Day 45 Balance after a fall

When you watch the Olympics there are athletes who balance on a narrow beam of wood.  I suppose I consider all gymnasts to be superhuman but for some reason I always marvel at those girls finding equilibrium on the thinnest of surfaces.   While I have no specific knowledge about any sporting competition, I suspect they are attempting to stabilize their body throughout the routine.  When they turn, spin and jump they are constantly monitoring their weight and something as simple as a turn of the wrist, the angle of the neck and exact placement of the hip makes the difference between finding balance and falling into disgrace.

I have felt a bit off center these last few months since the death of my father.  I get confused about his absence and feel uncontrollably emotional.  I almost selected a Father’s Day card in June.  And I find myself preparing to tell him things I think will amuse and entertain him.  I don’t believe there was anything specific left unsaid but I suppose I just miss him and wonder . . . all the things people wonder when grieving excruciating loss.   My Spiritual Director recently acknowledged the significance of this death by expressing the thought that our parents are “constellations in the universe of our lives.  They are fixed and reliable, like a star that identifies our location.”

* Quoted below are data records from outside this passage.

One subsystem of AGORA2 Bacillus cereus BAG2O 3, a genome-scale metabolic model of Bacillus cereus BAG2O 3, version 2.01: 29 reactions and 44 genes.

1. 4-amino-4-deoxychorismate synthase, EC 2.6.1.85
   chorismate + L-glutamine => 4-amino-4-deoxychorismate + L-glutamate  (cytosol)
   Genes: 1053178.3.8_21.peg or 1053178.3.9_22.peg
   MetaNetX MNXR30623

2. 4-aminobenzoate synthase, EC 4.1.3.38
   4-amino-4-deoxychorismate => 4-Aminobenzoate + H+ + Pyruvate  (cytosol)
   Genes: 1053178.3.7.peg
   MetaNetX MNXR467

3. dihydropteroate synthase, EC 2.5.1.15
   2-Amino-4-hydroxy-6-hydroxymethyl-7,8-dihydropteridine + 4-Aminobenzoate => Dihydropteroate + H2O  (cytosol)
   Genes: (WP_016085292.1 or ICS_RS00035) or WP_016087424.1
   MetaNetX MNXR1587

4. dihydrofolate synthase, EC 6.3.2.12
   ATP + Dihydropteroate + L-glutamate => ADP + 7,8-Dihydrofolate + H+ + phosphate  (cytosol)
   Genes: 1053178.3.1094_11_19.peg
   MetaNetX MNXR32670

5. dihydrofolate reductase, EC 1.5.1.3
   7,8-Dihydrofolate + NADP+ <=> Folate + NADPH  (cytosol)
   Genes: ICS_RS17105 or WP_016088064.1 or ICS_RS24620
   MetaNetX MNXR2269

6. Dihydrofolate Reductase, EC 1.5.1.3
   7,8-Dihydrofolate + H+ + NADPH <=> NADP+ + 5,6,7,8-Tetrahydrofolate  (cytosol)
   Genes: 1053178.3.3478_12.peg or 1053178.3.5014_12.peg or 1053178.3.6_16.peg
   Rhea 15012; KEGG R00939; MetaNetX MNXR97401

7. 5-Formyltetrahydrofolate:L-glutamate N-formiminotransferase
   5-formyltetrahydrofolate(2-) + L-glutamate <=> H+ + N-Formyl-L-glutamate + 5,6,7,8-Tetrahydrofolate  (cytosol)
   Genes: ICS_RS08630 or WP_016086585.1 or ICS_RS12235

8. TetrahydrofolateL-glutamate gamma-ligase (ADP-forming), EC 6.3.2.17
   ATP + L-glutamate + 5,6,7,8-Tetrahydrofolate => ADP + H+ + phosphate + Tetrahydrofolyl-[Glu](2)  (cytosol)
   Genes: 1053178.3.1094_11_19.peg
   MetaNetX MNXR82872

9. Formate-Tetrahydrofolate Ligase, EC 6.3.2.17
   ATP + Formate + 5,6,7,8-Tetrahydrofolate => 10-Formyltetrahydrofolate + ADP + phosphate  (cytosol)
   Genes: ICS_RS17555 or WP_033660141.1
   MetaNetX MNXR2319

10. Folylpolyglutamate Synthetase (10Fthf), EC 6.3.2.17
   10-Formyltetrahydrofolate + ATP + 4 L-glutamate => 10-formyltetrahydrofolate-[Glu](5) + ADP + 3 H2O + H+ + phosphate  (cytosol)
   Genes: ICS_RS05465 and ICS_RS05465
   MetaNetX MNXR81305

11. Methenyltetrahydrofolate Cyclohydrolase, EC 3.5.4.9
   H2O + 5,10-Methenyltetrahydrofolate <=> 10-Formyltetrahydrofolate + H+  (cytosol)
   Genes: (WP_033660141.1 or ICS_RS17555) or (ICS_RS06945 and ICS_RS06945)
   Rhea 23703; KEGG R01655; MetaNetX MNXR101748

12. Glutamate formiminotransferase (EC 2.1.2.5) @ Glutamate formyltransferase
   5-Formiminotetrahydrofolate + L-glutamate <=> N-Formimidoyl-L-glutamate + H+ + 5,6,7,8-Tetrahydrofolate  (cytosol)
   Genes: WP_016086585.1 or ICS_RS08630 or ICS_RS12235
   MetaNetX MNXR32839

13. Glycine Cleavage System, EC 2.1.2.10
   Glycine + NAD+ + 5,6,7,8-Tetrahydrofolate => CO2 + 5,10-Methylenetetrahydrofolate + NADH + Ammonium  (cytosol)
   Genes: ICS_RS26160 or WP_016089553.1
   MetaNetX MNXR83036

14. methylenetetrahydrofolate reductase NADPH2, EC 1.5.1.20
   5-Methyltetrahydrofolate + NADP+ <=> 2 H+ + 5,10-Methylenetetrahydrofolate + NADPH  (cytosol)
   Genes: ICS_RS06590
   MetaNetX MNXR3645

15. Methylenetetrahydrofolate Dehydrogenase (NADP), EC 1.5.1.5
   5,10-Methylenetetrahydrofolate + NADP+ <=> 5,10-Methenyltetrahydrofolate + NADPH  (cytosol)
   Genes: ICS_RS06945 and ICS_RS06945
   Rhea 22815; KEGG R01220; MetaNetX MNXR101749

16. aminomethyltransferase
   5-formyltetrahydrofolate(2-) + H+ <=> H2O + 5,10-Methenyltetrahydrofolate  (cytosol)
   Genes: ICS_RS26160 or WP_016089553.1
   MetaNetX MNXR2272

17. rxn03005
   N2-Formyl-N1-(5-phospho-D-ribosyl)glycinamide + 2 H+ + 5,6,7,8-Tetrahydrofolate <=> N1-(5-Phospho-D-ribosyl)glycinamide + H2O + 5,10-Methenyltetrahydrofolate  (cytosol)
   Genes: ICS_RS26160 or WP_016089553.1

18. dihydropteroate synthase, EC 2.5.1.15
   2-Amino-4-hydroxy-6-hydroxymethyl-7,8-dihydropteridine diphosphate + 4-Aminobenzoate => Dihydropteroate + Diphosphate  (cytosol)
   Genes: 1053178.3.6_16.peg
   MetaNetX MNXR69004

19. alkaline phosphatase (Dihydroneopterin), EC 3.1.3.1
   7,8-dihydroneopterin 3-triphosphate(4-) + 3 H2O => Dihydroneopterin + 2 H+ + 3 phosphate  (cytosol)
   Genes: ICS_RS13360 or WP_016085662.1 or WP_016088228.1 or WP_000435008.1 or WP_016085796.1 or WP_016085648.1 or WP_016087383.1 or WP_016088930.1 or WP_016087511.1 or WP_016089149.1 or WP_016086211.1 or ICS_RS06140 or WP_016089451.1
   MetaNetX MNXR603

20. dihydroneopterin aldolase, EC 4.1.2.25
   Dihydroneopterin => 2-Amino-4-hydroxy-6-hydroxymethyl-7,8-dihydropteridine + glycolaldehyde  (cytosol)
   Genes: 1053178.3.5_7.peg
   MetaNetX MNXR1567

21. 2-amino-4-hydroxy-6-hydroxymethyldihydropteridine diphosphokinase, EC 2.7.6.3
   2-Amino-4-hydroxy-6-hydroxymethyl-7,8-dihydropteridine + ATP => 2-Amino-4-hydroxy-6-hydroxymethyl-7,8-dihydropteridine diphosphate + AMP + H+  (cytosol)
   Genes: 1053178.3.4.peg
   MetaNetX MNXR55638

22. Meso-diaminopimelate D-dehydrogenase, EC 1.4.1.16
   meso-2,6-Diaminoheptanedioate + H2O + NADP+ <=> H+ + L-2-Amino-6-oxopimelate + NADPH + Ammonium  (cytosol)
   Genes: 1053178.3.4237.peg
   MetaNetX MNXR93769

23. Dihydroneopterin triphosphate pyrophosphatase, EC 3.6.1.-
   7,8-dihydroneopterin 3-triphosphate(4-) + H2O => Dihydroneopterin monophosphate + H+ + Diphosphate  (cytosol)
   MetaNetX MNXR1717

24. Dihydroneopterin monophosphate dephosphorylase, EC 3.6.1.-
   Dihydroneopterin monophosphate + H2O => Dihydroneopterin + phosphate  (cytosol)
   MetaNetX MNXR1716

25. 5-Formethyltetrahydrofolate Cyclo-Ligase, EC 6.3.3.2
   5-formyltetrahydrofolate(2-) + ATP => ADP + 5,10-Methenyltetrahydrofolate + phosphate  (cytosol)
   Genes: WP_016086271.1 or ICS_RS06535
   Rhea 10491; KEGG R02301; MetaNetX MNXR99668

26. GTP 7, 8-8, 9-Dihydrolase, EC 3.5.4.16
   GTP + H2O => Formamidopyrimidine nucleoside triphosphate  (cytosol)
   Genes: ICS_RS20380 or (ICS_RS13255 or WP_016087363.1)
   MetaNetX MNXR2834

27. Formamidopyrimidine Nucleoside Triphosphate 7, 8-8, 9-Dihydrolase, EC 3.5.4.16
   Formamidopyrimidine nucleoside triphosphate + H2O => 2,5-Diaminopyrimidine nucleoside triphosphate + Formate + H+  (cytosol)
   Genes: ICS_RS20380 or (ICS_RS13255 or WP_016087363.1)
   MetaNetX MNXR85297

28. GTP 7, 8-8, 9-Dihydrolase, EC 3.5.4.16
   2,5-Diaminopyrimidine nucleoside triphosphate => 2,5-Diamino-6-(5-triphosphoryl-3,4-trihydroxy-2-oxopentyl)- amino-4-oxopyrimidine  (cytosol)
   Genes: ICS_RS20380 or (WP_016087363.1 or ICS_RS13255)
   MetaNetX MNXR74388

29. 2-Amino-4-Hydroxy-6- (Erythro-1, 2, 3-Trihydroxypropyl) Dihydropteridine Triphosphate 7, 8-8, 9-Dihydrolase, EC 3.5.4.16
   7,8-dihydroneopterin 3-triphosphate(4-) + H2O => 2,5-Diamino-6-(5-triphosphoryl-3,4-trihydroxy-2-oxopentyl)- amino-4-oxopyrimidine  (cytosol)
   Genes: ICS_RS20380 or (ICS_RS13255 or WP_016087363.1)
   MetaNetX MNXR74304

Subsystem: Folate metabolism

Perhaps when a parent dies we lose our bearings, something shifts in our own personal galaxy and we feel like we are falling off the beam.   I suspect the aftermath of a death is a time in one’s life of lost balance but if I just remember the lessons my father taught me and apply those teachings slowly, carefully.  If I monitor subtle movements of emotion and the specific distribution of tears, memory and laughter I might find myself back on top.  Moving through the world like gymnast who leaps off a narrow strip of wood and lands perfectly on the surface of the earth.

You will weep and mourn while the world rejoices. 
You will grieve for a time
but your grief will be turned into joy. 
When a woman is in labor
she is sad that her time has come. 
When she has born her child,
she no longer remembers her pain f
or joy that a human being has been born into the world. 
In the same way you are sad for a time
but I shall see you again
and then your hearts will rejoice
will a joy no one can take from you.
   John~
This entry was posted in Catholic, Christianity, Dreams, family life, God, Jesus, Love and tagged , , , . Bookmark the permalink.

3 Responses to Day 45 Balance after a fall

  1. Virginia J. Martinet says:

    Beautifully said, Father. My step dad died at a young age, 55. My mom passed at age 63.
    Although, I was an adult;; wife and mother, I felt orphaned. Strange, yet obvious, that I would
    feel such a sense of abandonment when my life was so full. Sense I’ve reconnected with God
    through my faith, I no longer feel abandoned. I feel peaceful in the knowledge that we will be
    together again.

  2. Jim Heitzig says:

    Like you, I too have wanted to tell my mother and father things that I know they would be thrilled to hear or see. I remember their birthdays and anniversaries and wish them the best. I often wonder about them, what they are doing, how heaven is like and whether they see my deceased brother and son. Funny thing, though, I often talk to them, trying to find the balance now that they are not around anymore. And I continue to pray for them just like I always did before when they were around. Some times they seem closer than ever. And I pray every day for your ministry because of the balance it brings into my life every day.

  3. billgncs says:

    my dad died about thirteen years ago, and still some days something interesting happens and I pull out my phone to call him and tell him.